■ WORK ORDER ■
Return all of the material that follows, keeping each line exactly as it is.

■ DATA FOR REVIEW ■
--------------------------------------------------

Ventricular Fibrillation
Homo sapiens, Harmonizome dataset DisGeNET Gene-Disease Associations

Uncontrolled contractions of muscles fibers in the left ventricle not producing contraction of the left ventricle. Ventricular fibrillation usually begins with a ventricular premature contraction and a short run of rapid ventricular tachycardia degenerating into uncoordinating ventricular fibrillations. (Human Phenotype Ontology, HP_0001663)

Link: https://www.disgenet.org/browser/0/1/0/C2751829
Set type: disease
Association: gene-disease associations curated from genetic association studies
Measurement: genetic association by data aggregation from genome-wide association and other genetic association studies

Genes (123):
ABCC9, ACADVL, ACE, ACTA1, ADORA1, AKAP9, ALG10, ALG10B, AMH, AREG, ARHGAP24, ATG5, BRD2, CACNA1C, CACNA1S, CACNA2D1, CACNB2, CALCR, CALM1, CALM2, CALR, CASP3, CD59, CD68, CLCNKB,
CLTB, CRP, CXCL8, CYP2B6, DMPK, DPP6, DRC10, DSP, EMD, EPO, ESR1, ESR2, FGF1, FKBP1B, FMR1, FSD1, FSD1L, FSHR, GABRA3, GALNS, GDF15, GH1, GJA1, GPD1L, GYG1,
HCN4, HEY2, HIF1A, HLA-G, IL3, IL31RA, IL6, INS, KCNA4, KCNA5, KCND3, KCNE1, KCNE2, KCNE3, KCNE5, KCNH2, KCNJ18, KCNJ2, KCNJ8, KCNK3, KCNMB1, KCNQ1, KLK4, LEF1, LHCGR,
LMNA, LUC7L3, MTMR11, MUC4, MYBPC3, MYL3, NDUFB11, NPPB, PGD, PGR, PGRMC1, PIK3CA, PKP2, PLAT, PLAU, POR, PRKAG2, PTPRC, RANGRF, RYR2, SCD, SCN10A, SCN1B, SCN2B, SCN3B,
SCN4A, SCN5A, SELP, SEMA3A, SERPINA5, SLC12A3, SLC4A3, SLC6A4, SLC6A8, SLC9A1, SLCO2A1, SLMAP, SMAD3, SMUG1, SNTA1, SOD2, SS18, TANGO2, TBX18, TNNC1, TP53, TP73, TRPM4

--------------------------------------------------

■ YOUR SOLUTION ■
Ventricular Fibrillation
Homo sapiens, Harmonizome dataset DisGeNET Gene-Disease Associations

Uncontrolled contractions of muscles fibers in the left ventricle not producing contraction of the left ventricle. Ventricular fibrillation usually begins with a ventricular premature contraction and a short run of rapid ventricular tachycardia degenerating into uncoordinating ventricular fibrillations. (Human Phenotype Ontology, HP_0001663)

Link: https://www.disgenet.org/browser/0/1/0/C2751829
Set type: disease
Association: gene-disease associations curated from genetic association studies
Measurement: genetic association by data aggregation from genome-wide association and other genetic association studies

Genes (123):
ABCC9, ACADVL, ACE, ACTA1, ADORA1, AKAP9, ALG10, ALG10B, AMH, AREG, ARHGAP24, ATG5, BRD2, CACNA1C, CACNA1S, CACNA2D1, CACNB2, CALCR, CALM1, CALM2, CALR, CASP3, CD59, CD68, CLCNKB,
CLTB, CRP, CXCL8, CYP2B6, DMPK, DPP6, DRC10, DSP, EMD, EPO, ESR1, ESR2, FGF1, FKBP1B, FMR1, FSD1, FSD1L, FSHR, GABRA3, GALNS, GDF15, GH1, GJA1, GPD1L, GYG1,
HCN4, HEY2, HIF1A, HLA-G, IL3, IL31RA, IL6, INS, KCNA4, KCNA5, KCND3, KCNE1, KCNE2, KCNE3, KCNE5, KCNH2, KCNJ18, KCNJ2, KCNJ8, KCNK3, KCNMB1, KCNQ1, KLK4, LEF1, LHCGR,
LMNA, LUC7L3, MTMR11, MUC4, MYBPC3, MYL3, NDUFB11, NPPB, PGD, PGR, PGRMC1, PIK3CA, PKP2, PLAT, PLAU, POR, PRKAG2, PTPRC, RANGRF, RYR2, SCD, SCN10A, SCN1B, SCN2B, SCN3B,
SCN4A, SCN5A, SELP, SEMA3A, SERPINA5, SLC12A3, SLC4A3, SLC6A4, SLC6A8, SLC9A1, SLCO2A1, SLMAP, SMAD3, SMUG1, SNTA1, SOD2, SS18, TANGO2, TBX18, TNNC1, TP53, TP73, TRPM4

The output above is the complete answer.